Un mot, une odeur ; Süskind fait de moi une fétichiste de la sensation olfactive. Des années plus tard, c’est peut-être Grenouille qui, derrière mon épaule, me regarde respirer les vêtements tombés du lit quand l’autre dort encore. Etrangement, les images répugnent à ce genre d’arôme. Chez les classiques, il n’y a guère que John Waters pour avoir testé l’Odorama – et David Lynch pour la scène de Blue Velvet où Dennis Hopper respire à travers un masque le secret pubien d’Isabella Rossellini. Sous le fap, rien de nouveau. Les vidéos mettent évidemment l’accent sur le goût. Au moins, ce qui transite par les papilles, c’est concret, ça dégouline, la consistance est bien réelle, il y a du liquide et du visqueux, tout de suite les fluides s’emballent. L’immatériel des effluves corporels n’est visuellement pas très enivrant. Comme si pour exister, l’odeur des autres nécessitait qu’on ferme les yeux un moment, en réfrénant la pulsion scopique. Sur les tubes, #sniff a toujours un parfum de scandale. Des postérieurs posés sur un visage comblé, des doigts de pied qui agitent leur fumet devant des naseaux grand ouverts, ce ne sont pas réellement l’idée que je me fais de mon désir olfactif. Pas la peine de la rechercher, je sais qu’elle ne sera pas à l’écran. Tant pis : il y a encore des pages pour faire tenir l’utopie.
Cheyenne.
Le vrai problème de Le parfum, c’est que la scène d’orgie finale n’est pas précisée sur la jaquette. Je l’aurais lu beaucoup plus tôt si j’avais su.
Attention TROLL.
Je comprends que Le Parfum t’ait fait découvrir une puissance olfactive, mais je trouve qu’il y a un problème dans l’écriture.

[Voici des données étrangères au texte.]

fungal bioluminescence

Organisms with evidence: not recorded in this copy
Source: MetaCyc
The source copy stores no step order; order and directions below are inferred from shared metabolites.

Reactions in order:
1. hispidin + oxygen + NADPH + H+ => 3-hydroxyhispidin + H2O + NADP+ (EC 1.14.13.-; RXN-19085)
   no enzyme is linked to this step in the database
2. 3-hydroxyhispidin + oxygen => 4-[(E)-2-(3,4-dihydroxyphenyl)ethenyl]-1,7-dihydroxy-2,3,5-trioxabicyclo[2.2.2]oct-7-en-6-one (RXN-19087)
   enzyme: luciferase, gene not recorded
3. 4-[(E)-2-(3,4-dihydroxyphenyl)ethenyl]-1,7-dihydroxy-2,3,5-trioxabicyclo[2.2.2]oct-7-en-6-one => excited state fungal oxyluciferin + CO2 (RXN-19088; spontaneous)
4. excited state fungal oxyluciferin => ground state fungal oxyluciferin + hν (RXN-19127; spontaneous)
5. ground state fungal oxyluciferin + H2O => trans-caffeate + pyruvate + H+ (RXN-19086)
   no enzyme is linked to this step in the database

Identifier: PWY-7937
Pathway class: Bioluminescence
Expected taxonomic range: Agaricales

C’est marrant que tu parles d’odeurs de VHS, parce que typiquement, on est face à un livre fait pour devenir un film.
A la lecture du livre, je voyais des décors hollywoodiens, et le style des autres littéralités me semblait bien trop maniéré pour être honnête.
Je m’y étais pas trop trompé en googlant la chose, Le Parfum se trouve être un pur produit 80’s. Ça ne regarde que moi, mais c’est un peu un Jean Des Esseintes du pauvre dans une quête de jeu vidéo avec des décors carte-postales + une orgie à la fin pour appâter le chaland…
Mais OUI, ça a pu te faire découvrir que les odeurs sont encore plus enregistreuses que des bandes VHS. Bien vu !
Premiers émois, tout simplement.
Même âge, même livre, mêmes émois. Et c’est drôle comme depuis, le sexe me semble toujours meilleur quand j’éprouve un, oh si léger, sentiment de culpabilité.